**Data to examine**
Lactobacillus salivarius strain AH43348 (Tjmoutinho/Lactobacillus): Glycolysis / Gluconeogenesis
Organism: Ligilactobacillus salivarius
22 reactions and 30 genes.
The model file names no subsystems; reactions are grouped by the subsystem or pathway that their identifiers have in BiGG, VMH, KEGG or MetaCyc.

1. ATP:oxaloacetate carboxy-lyase (transphosphorylating;phosphoenolpyruvate-forming) (rxn00247_c), EC 4.1.1.49
   ATP + Oxaloacetate => ADP + CO2 + Phosphoenolpyruvate  (cytosol)
   Genes: 1624__SBML_DOTDSBML_DOT__peg_._1608

2. ITP:oxaloacetate carboxy-lyase (adding ITP; phosphoenolpyruvate-forming) (rxn00519_c), EC 4.1.1.32
   Oxaloacetate + ITP <=> CO2 + Phosphoenolpyruvate + IDP  (cytosol)
   Genes: 1624__SBML_DOTDSBML_DOT__peg_._268

3. ATP:pyruvate 2-O-phosphotransferase (rxn00148_c), EC 2.7.1.40
   ATP + Pyruvate <=> ADP + Phosphoenolpyruvate + H+  (cytosol)
   Genes: 1624__SBML_DOTDSBML_DOT__peg_._546

4. 2-phospho-D-glycerate hydro-lyase (phosphoenolpyruvate-forming) (rxn00459_c), EC 4.2.1.11
   2-Phospho-D-glycerate <=> H2O + Phosphoenolpyruvate  (cytosol)
   Genes: 1624__SBML_DOTDSBML_DOT__peg_._843

5. Salicin 6-phosphate glucohydrolase (rxn03482_c), EC 3.2.1.86
   H2O + Salicin-6P => beta-D-Glucose 6-phosphate + Saligenin  (cytosol)
   Genes: (1624__SBML_DOTDSBML_DOT__peg_._1645 or 1624__SBML_DOTDSBML_DOT__peg_._1646 or 1624__SBML_DOTDSBML_DOT__peg_._1647) or (1624__SBML_DOTDSBML_DOT__peg_._1645 or 1624__SBML_DOTDSBML_DOT__peg_._1646 or 1624__SBML_DOTDSBML_DOT__peg_._1647)

6. beta-D-Glucose 6-phosphate ketol-isomerase (rxn02380_c), EC 5.3.1.9
   beta-D-Glucose 6-phosphate <=> D-fructose-6-phosphate  (cytosol)
   Genes: 1624__SBML_DOTDSBML_DOT__peg_._118

7. ATP:beta-D-glucose 6-phosphotransferase (rxn01169_c), EC 2.7.1.1, 2.7.1.2
   ATP + beta-D-Glucose <=> ADP + H+ + beta-D-Glucose 6-phosphate  (cytosol)
   Genes: 1624__SBML_DOTDSBML_DOT__peg_._207

8. alpha-D-Glucose 6-phosphate ketol-isomerase (rxn01977_c), EC 5.1.3.15, 5.3.1.9
   D-glucose-6-phosphate <=> beta-D-Glucose 6-phosphate  (cytosol)
   Genes: 1624__SBML_DOTDSBML_DOT__peg_._118

9. D-Glyceraldehyde-3-phosphate:NAD+ oxidoreductase(phosphorylating) (rxn00781_c), EC 1.2.1.12, 1.2.1.59
   NAD + Phosphate + Glyceraldehyde3-phosphate <=> NADH + H+ + 1,3-Bisphospho-D-glycerate  (cytosol)
   Genes: 1624__SBML_DOTDSBML_DOT__peg_._846

10. ATP:3-phospho-D-glycerate 1-phosphotransferase (rxn01100_c), EC 2.7.2.3
   ATP + 3-Phosphoglycerate <=> ADP + 1,3-Bisphospho-D-glycerate  (cytosol)
   Genes: 1624__SBML_DOTDSBML_DOT__peg_._845

11. 3-phospho-D-glycerate 1,2-phosphomutase (rxn01216_c), EC 5.4.2.1, 5.4.2.4
   H+ + 1,3-Bisphospho-D-glycerate <=> DPG  (cytosol)
   Genes: 1624__SBML_DOTDSBML_DOT__peg_._856

12. GTP:oxaloacetate carboxy-lyase (adding GTP;phosphoenolpyruvate-forming) (rxn00305_c), EC 4.1.1.32
   Oxaloacetate + GTP => CO2 + GDP + Phosphoenolpyruvate  (cytosol)
   Genes: 1624__SBML_DOTDSBML_DOT__peg_._268

13. (S)-Lactate:NAD+ oxidoreductase (rxn00499_c), EC 1.1.1.27
   NAD + L-Lactate <=> NADH + Pyruvate + H+  (cytosol)
   Genes: (1624__SBML_DOTDSBML_DOT__peg_._1178 or 1624__SBML_DOTDSBML_DOT__peg_._1458 or 1624__SBML_DOTDSBML_DOT__peg_._307) or (1624__SBML_DOTDSBML_DOT__peg_._1178 or 1624__SBML_DOTDSBML_DOT__peg_._1458 or 1624__SBML_DOTDSBML_DOT__peg_._307)

14. pyruvate:thiamin diphosphate acetaldehydetransferase (decarboxylating) (rxn00011_c), EC 1.2.4.1, 2.2.1.6, 4.1.1.1
   Pyruvate + TPP + H+ => CO2 + 2-Hydroxyethyl-ThPP  (cytosol)
   Genes: 1624__SBML_DOTDSBML_DOT__peg_._1151 or (1624__SBML_DOTDSBML_DOT__peg_._1118 and 1624__SBML_DOTDSBML_DOT__peg_._1119)

15. 2-(alpha-Hydroxyethyl)thiamine diphosphate:lipoamide (rxn02342_c), EC 1.2.4.1
   Lipoamide + 2-Hydroxyethyl-ThPP <=> TPP + S-Acetyldihydrolipoamide  (cytosol)
   Genes: 1624__SBML_DOTDSBML_DOT__peg_._1118 and 1624__SBML_DOTDSBML_DOT__peg_._1119

16. acetyl-CoA:enzyme N6-(dihydrolipoyl)lysine S-acetyltransferase (rxn01871_c), EC 2.3.1.12
   Acetyl-CoA + Dihydrolipoamide <=> CoA + S-Acetyldihydrolipoamide  (cytosol)
   Genes: 1624__SBML_DOTDSBML_DOT__peg_._1120

17. D-glyceraldehyde-3-phosphate aldose-ketose-isomerase (rxn00747_c), EC 5.3.1.1
   Glyceraldehyde3-phosphate <=> Glycerone-phosphate  (cytosol)
   Genes: 1624__SBML_DOTDSBML_DOT__peg_._844

18. Arbutin 6-phosphate glucohydrolase (rxn03481_c), EC 3.2.1.86
   H2O + Arbutin-6P => Quinol + beta-D-Glucose 6-phosphate  (cytosol)
   Genes: (1624__SBML_DOTDSBML_DOT__peg_._1645 or 1624__SBML_DOTDSBML_DOT__peg_._1646 or 1624__SBML_DOTDSBML_DOT__peg_._1647) or (1624__SBML_DOTDSBML_DOT__peg_._1645 or 1624__SBML_DOTDSBML_DOT__peg_._1646 or 1624__SBML_DOTDSBML_DOT__peg_._1647)

19. 2-Phospho-D-glycerate 2,3-phosphomutase (rxn01106_c), EC 5.4.2.1, 5.4.2.11, 5.4.2.12
   2-Phospho-D-glycerate <=> 3-Phosphoglycerate  (cytosol)
   Genes: 1624__SBML_DOTDSBML_DOT__peg_._1325 or 1624__SBML_DOTDSBML_DOT__peg_._1338 or 1624__SBML_DOTDSBML_DOT__peg_._1568 or 1624__SBML_DOTDSBML_DOT__peg_._936

20. Ethanol:NAD+ oxidoreductase (rxn00543_c), EC 1.1.1.1, 1.1.1.71
   NAD + Ethanol <=> NADH + H+ + Acetaldehyde  (cytosol)
   Genes: (1624__SBML_DOTDSBML_DOT__peg_._1225 or 1624__SBML_DOTDSBML_DOT__peg_._1661 or 1624__SBML_DOTDSBML_DOT__peg_._1967) or (1624__SBML_DOTDSBML_DOT__peg_._1225 or 1624__SBML_DOTDSBML_DOT__peg_._1661 or 1624__SBML_DOTDSBML_DOT__peg_._1967)

21. alpha-D-Glucose 1-phosphate 1,6-phosphomutase (rxn00704_c), EC 5.4.2.2, 5.4.2.5
   Glucose-1-phosphate <=> D-glucose-6-phosphate  (cytosol)
   Genes: 1624__SBML_DOTDSBML_DOT__peg_._960

22. D-glucose 1-epimerase (rxn01171_c), EC 5.1.3.3
   D-Glucose <=> beta-D-Glucose  (cytosol)
   Genes: 1624__SBML_DOTDSBML_DOT__peg_._1330 or 1624__SBML_DOTDSBML_DOT__peg_._962

Genes: 1624__SBML_DOTDSBML_DOT__peg_._1608, 1624__SBML_DOTDSBML_DOT__peg_._1118, 1624__SBML_DOTDSBML_DOT__peg_._1119, 1624__SBML_DOTDSBML_DOT__peg_._268, 1624__SBML_DOTDSBML_DOT__peg_._546, 1624__SBML_DOTDSBML_DOT__peg_._1645, 1624__SBML_DOTDSBML_DOT__peg_._1646, 1624__SBML_DOTDSBML_DOT__peg_._1647, 1624__SBML_DOTDSBML_DOT__peg_._846, 1624__SBML_DOTDSBML_DOT__peg_._118, 1624__SBML_DOTDSBML_DOT__peg_._1178, 1624__SBML_DOTDSBML_DOT__peg_._1458, 1624__SBML_DOTDSBML_DOT__peg_._307, 1624__SBML_DOTDSBML_DOT__peg_._844, 1624__SBML_DOTDSBML_DOT__peg_._1120, 1624__SBML_DOTDSBML_DOT__peg_._207, 1624__SBML_DOTDSBML_DOT__peg_._845, 1624__SBML_DOTDSBML_DOT__peg_._1325, 1624__SBML_DOTDSBML_DOT__peg_._1338, 1624__SBML_DOTDSBML_DOT__peg_._1568, 1624__SBML_DOTDSBML_DOT__peg_._936, 1624__SBML_DOTDSBML_DOT__peg_._1225, 1624__SBML_DOTDSBML_DOT__peg_._1661, 1624__SBML_DOTDSBML_DOT__peg_._1967, 1624__SBML_DOTDSBML_DOT__peg_._1151, 1624__SBML_DOTDSBML_DOT__peg_._843, 1624__SBML_DOTDSBML_DOT__peg_._856, 1624__SBML_DOTDSBML_DOT__peg_._960, 1624__SBML_DOTDSBML_DOT__peg_._1330, 1624__SBML_DOTDSBML_DOT__peg_._962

**Instructions for the task**
From the line with "Genes: 1624__SBML_DOTDSBML_DOT__peg_._960" to the last line of the material, give every line again exactly, and only those lines.

**Exercise result**
   Genes: 1624__SBML_DOTDSBML_DOT__peg_._960

22. D-glucose 1-epimerase (rxn01171_c), EC 5.1.3.3
   D-Glucose <=> beta-D-Glucose  (cytosol)
   Genes: 1624__SBML_DOTDSBML_DOT__peg_._1330 or 1624__SBML_DOTDSBML_DOT__peg_._962

Genes: 1624__SBML_DOTDSBML_DOT__peg_._1608, 1624__SBML_DOTDSBML_DOT__peg_._1118, 1624__SBML_DOTDSBML_DOT__peg_._1119, 1624__SBML_DOTDSBML_DOT__peg_._268, 1624__SBML_DOTDSBML_DOT__peg_._546, 1624__SBML_DOTDSBML_DOT__peg_._1645, 1624__SBML_DOTDSBML_DOT__peg_._1646, 1624__SBML_DOTDSBML_DOT__peg_._1647, 1624__SBML_DOTDSBML_DOT__peg_._846, 1624__SBML_DOTDSBML_DOT__peg_._118, 1624__SBML_DOTDSBML_DOT__peg_._1178, 1624__SBML_DOTDSBML_DOT__peg_._1458, 1624__SBML_DOTDSBML_DOT__peg_._307, 1624__SBML_DOTDSBML_DOT__peg_._844, 1624__SBML_DOTDSBML_DOT__peg_._1120, 1624__SBML_DOTDSBML_DOT__peg_._207, 1624__SBML_DOTDSBML_DOT__peg_._845, 1624__SBML_DOTDSBML_DOT__peg_._1325, 1624__SBML_DOTDSBML_DOT__peg_._1338, 1624__SBML_DOTDSBML_DOT__peg_._1568, 1624__SBML_DOTDSBML_DOT__peg_._936, 1624__SBML_DOTDSBML_DOT__peg_._1225, 1624__SBML_DOTDSBML_DOT__peg_._1661, 1624__SBML_DOTDSBML_DOT__peg_._1967, 1624__SBML_DOTDSBML_DOT__peg_._1151, 1624__SBML_DOTDSBML_DOT__peg_._843, 1624__SBML_DOTDSBML_DOT__peg_._856, 1624__SBML_DOTDSBML_DOT__peg_._960, 1624__SBML_DOTDSBML_DOT__peg_._1330, 1624__SBML_DOTDSBML_DOT__peg_._962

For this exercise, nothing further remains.